■ YOUR INSTRUCTIONS
Tally up the lines below containing the string "formate", then write the number alone.

■ TASK INPUTS
=== Begin Enclosure ===
Riboflavin biosynthesis in Clostridium chauvoei JF4335

Class: Cofactor biosynthesis. Proteins placed by automatic annotation (unreviewed entries).

Sub-pathway: 2-hydroxy-3-oxobutyl phosphate from D-ribulose 5-phosphate
Step 1 of 1: 3,4-dihydroxy-2-butanone-4-phosphate synthase (EC 4.1.99.12); GTP cyclohydrolase II (EC 3.5.4.25). Genes: ribBA (CCH01_16790, S6F0F6)
  D-ribulose 5-phosphate = (2S)-2-hydroxy-3-oxobutyl phosphate + formate + H(+) [RHEA:18457]
  GTP + 4 H2O = 2,5-diamino-6-hydroxy-4-(5-phosphoribosylamino)-pyrimidine + formate + 2 phosphate + 3 H(+) [RHEA:23704]

Sub-pathway: 5-amino-6-(D-ribitylamino)uracil from GTP
Step 2 of 4: diaminohydroxyphosphoribosylaminopyrimidine deaminase (EC 3.5.4.26); 5-amino-6-(5-phosphoribosylamino)uracil reductase (EC 1.1.1.193). Genes: CCH01_16810 (S6FAI2)
  2,5-diamino-6-hydroxy-4-(5-phosphoribosylamino)-pyrimidine + H2O + H(+) = 5-amino-6-(5-phospho-D-ribosylamino)uracil + NH4(+) [RHEA:21868]
  5-amino-6-(5-phospho-D-ribitylamino)uracil + NADP(+) = 5-amino-6-(5-phospho-D-ribosylamino)uracil + NADPH + H(+) [RHEA:17845]

Sub-pathway: riboflavin from 2-hydroxy-3-oxobutyl phosphate and 5-amino-6-(D-ribitylamino)uracil
Step 1 of 2: 6,7-dimethyl-8-ribityllumazine synthase (EC 2.5.1.78). Genes: ribH (CCH01_16770, S6ES82)
  (2S)-2-hydroxy-3-oxobutyl phosphate + 5-amino-6-(D-ribitylamino)uracil = 6,7-dimethyl-8-(1-D-ribityl)lumazine + phosphate + 2 H2O + H(+) [RHEA:26152]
=== End Enclosure ===
■ ANSWER BOX
2